Task brief:
Read the data below line by line and copy each one with "Identifier" in it.

***

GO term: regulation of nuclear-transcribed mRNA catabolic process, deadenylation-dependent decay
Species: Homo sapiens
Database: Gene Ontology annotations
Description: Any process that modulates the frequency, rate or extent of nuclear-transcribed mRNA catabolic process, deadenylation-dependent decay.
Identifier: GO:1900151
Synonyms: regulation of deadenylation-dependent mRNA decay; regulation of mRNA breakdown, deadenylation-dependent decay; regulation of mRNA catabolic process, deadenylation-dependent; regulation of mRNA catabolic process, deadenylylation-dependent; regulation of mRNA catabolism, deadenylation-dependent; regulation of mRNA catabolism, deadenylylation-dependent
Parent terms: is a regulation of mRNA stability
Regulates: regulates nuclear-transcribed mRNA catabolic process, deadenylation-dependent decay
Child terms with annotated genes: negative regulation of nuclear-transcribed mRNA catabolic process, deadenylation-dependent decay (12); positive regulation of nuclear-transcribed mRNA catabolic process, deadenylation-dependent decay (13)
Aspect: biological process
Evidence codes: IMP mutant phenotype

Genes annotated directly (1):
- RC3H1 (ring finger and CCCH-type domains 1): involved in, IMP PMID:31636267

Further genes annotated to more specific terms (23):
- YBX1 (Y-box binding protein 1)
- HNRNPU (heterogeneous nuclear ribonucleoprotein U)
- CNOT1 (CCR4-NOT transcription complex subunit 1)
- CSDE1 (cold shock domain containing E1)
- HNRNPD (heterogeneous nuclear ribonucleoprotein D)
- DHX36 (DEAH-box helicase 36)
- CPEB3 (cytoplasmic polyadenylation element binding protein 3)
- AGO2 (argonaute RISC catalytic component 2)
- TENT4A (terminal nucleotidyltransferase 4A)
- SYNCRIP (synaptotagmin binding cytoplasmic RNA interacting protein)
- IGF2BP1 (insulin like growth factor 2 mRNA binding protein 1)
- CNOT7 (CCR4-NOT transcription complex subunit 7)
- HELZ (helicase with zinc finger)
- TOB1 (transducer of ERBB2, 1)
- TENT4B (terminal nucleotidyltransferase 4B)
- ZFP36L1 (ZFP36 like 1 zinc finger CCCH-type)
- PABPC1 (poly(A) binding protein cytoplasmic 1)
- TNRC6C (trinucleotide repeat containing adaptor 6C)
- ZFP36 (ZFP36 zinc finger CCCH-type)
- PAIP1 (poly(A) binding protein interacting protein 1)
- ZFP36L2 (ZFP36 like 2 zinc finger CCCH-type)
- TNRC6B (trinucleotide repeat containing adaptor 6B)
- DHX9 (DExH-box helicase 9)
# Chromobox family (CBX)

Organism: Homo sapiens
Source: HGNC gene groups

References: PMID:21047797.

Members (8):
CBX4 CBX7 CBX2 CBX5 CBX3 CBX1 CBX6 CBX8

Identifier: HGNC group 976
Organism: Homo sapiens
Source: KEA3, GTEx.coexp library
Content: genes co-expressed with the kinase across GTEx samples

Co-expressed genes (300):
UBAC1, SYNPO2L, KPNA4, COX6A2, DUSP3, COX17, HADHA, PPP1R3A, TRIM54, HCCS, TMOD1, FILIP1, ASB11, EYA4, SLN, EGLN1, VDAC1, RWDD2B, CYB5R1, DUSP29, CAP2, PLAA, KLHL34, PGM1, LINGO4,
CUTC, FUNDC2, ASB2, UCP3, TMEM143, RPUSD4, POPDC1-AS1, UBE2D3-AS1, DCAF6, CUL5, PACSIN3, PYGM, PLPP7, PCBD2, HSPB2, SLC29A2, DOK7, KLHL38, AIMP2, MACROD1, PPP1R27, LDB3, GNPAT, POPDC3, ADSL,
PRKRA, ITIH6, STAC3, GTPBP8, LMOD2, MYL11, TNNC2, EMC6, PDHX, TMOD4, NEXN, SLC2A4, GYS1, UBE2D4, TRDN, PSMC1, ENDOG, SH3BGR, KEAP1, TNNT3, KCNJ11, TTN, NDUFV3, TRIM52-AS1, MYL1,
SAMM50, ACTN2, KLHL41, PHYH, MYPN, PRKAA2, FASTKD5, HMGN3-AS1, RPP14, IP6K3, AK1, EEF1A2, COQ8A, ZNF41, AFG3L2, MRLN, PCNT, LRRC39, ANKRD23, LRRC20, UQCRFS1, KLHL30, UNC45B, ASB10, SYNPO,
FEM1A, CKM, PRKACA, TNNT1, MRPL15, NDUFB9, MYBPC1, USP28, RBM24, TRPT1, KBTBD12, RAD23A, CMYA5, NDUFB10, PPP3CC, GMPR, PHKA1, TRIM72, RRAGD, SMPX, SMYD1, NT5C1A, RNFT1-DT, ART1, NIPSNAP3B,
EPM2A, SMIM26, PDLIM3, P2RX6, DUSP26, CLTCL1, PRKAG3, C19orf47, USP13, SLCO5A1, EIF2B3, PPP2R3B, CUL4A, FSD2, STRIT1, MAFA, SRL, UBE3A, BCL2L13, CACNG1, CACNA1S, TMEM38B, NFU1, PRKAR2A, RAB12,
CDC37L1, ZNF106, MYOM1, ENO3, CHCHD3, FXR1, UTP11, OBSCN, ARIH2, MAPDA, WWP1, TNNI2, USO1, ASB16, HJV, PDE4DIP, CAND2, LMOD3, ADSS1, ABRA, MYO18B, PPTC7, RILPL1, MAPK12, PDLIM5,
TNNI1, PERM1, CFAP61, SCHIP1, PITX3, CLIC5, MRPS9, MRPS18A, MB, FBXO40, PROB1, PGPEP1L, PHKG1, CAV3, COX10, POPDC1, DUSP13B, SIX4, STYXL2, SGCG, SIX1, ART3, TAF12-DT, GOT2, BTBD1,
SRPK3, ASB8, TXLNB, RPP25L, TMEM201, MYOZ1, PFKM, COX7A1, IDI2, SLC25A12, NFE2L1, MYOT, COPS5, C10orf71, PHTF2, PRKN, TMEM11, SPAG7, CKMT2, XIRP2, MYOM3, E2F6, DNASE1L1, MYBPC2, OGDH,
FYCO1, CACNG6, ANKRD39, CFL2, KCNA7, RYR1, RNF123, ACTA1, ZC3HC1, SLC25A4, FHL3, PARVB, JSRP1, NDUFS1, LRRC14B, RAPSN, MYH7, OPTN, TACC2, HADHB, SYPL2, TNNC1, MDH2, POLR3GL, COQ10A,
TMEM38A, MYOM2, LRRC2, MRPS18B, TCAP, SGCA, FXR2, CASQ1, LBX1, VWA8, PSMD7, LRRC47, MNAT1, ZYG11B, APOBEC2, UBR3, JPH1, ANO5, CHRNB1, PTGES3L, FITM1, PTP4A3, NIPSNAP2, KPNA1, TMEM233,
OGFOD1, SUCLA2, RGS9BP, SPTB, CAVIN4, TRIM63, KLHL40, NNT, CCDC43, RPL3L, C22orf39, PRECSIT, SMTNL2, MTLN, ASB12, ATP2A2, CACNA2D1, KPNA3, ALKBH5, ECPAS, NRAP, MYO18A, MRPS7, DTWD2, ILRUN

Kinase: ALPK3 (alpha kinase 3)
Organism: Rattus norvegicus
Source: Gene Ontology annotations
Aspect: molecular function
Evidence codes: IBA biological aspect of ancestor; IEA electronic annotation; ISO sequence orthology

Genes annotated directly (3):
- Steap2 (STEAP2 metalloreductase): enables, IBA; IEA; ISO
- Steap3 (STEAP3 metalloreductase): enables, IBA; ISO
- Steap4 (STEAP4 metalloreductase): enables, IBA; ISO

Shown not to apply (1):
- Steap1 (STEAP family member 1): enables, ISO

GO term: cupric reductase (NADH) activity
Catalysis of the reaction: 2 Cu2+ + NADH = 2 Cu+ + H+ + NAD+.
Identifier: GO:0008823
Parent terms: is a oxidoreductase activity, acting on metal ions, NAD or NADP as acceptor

***

Answer to this exercise:
Identifier: GO:1900151
Identifier: HGNC group 976
Identifier: GO:0008823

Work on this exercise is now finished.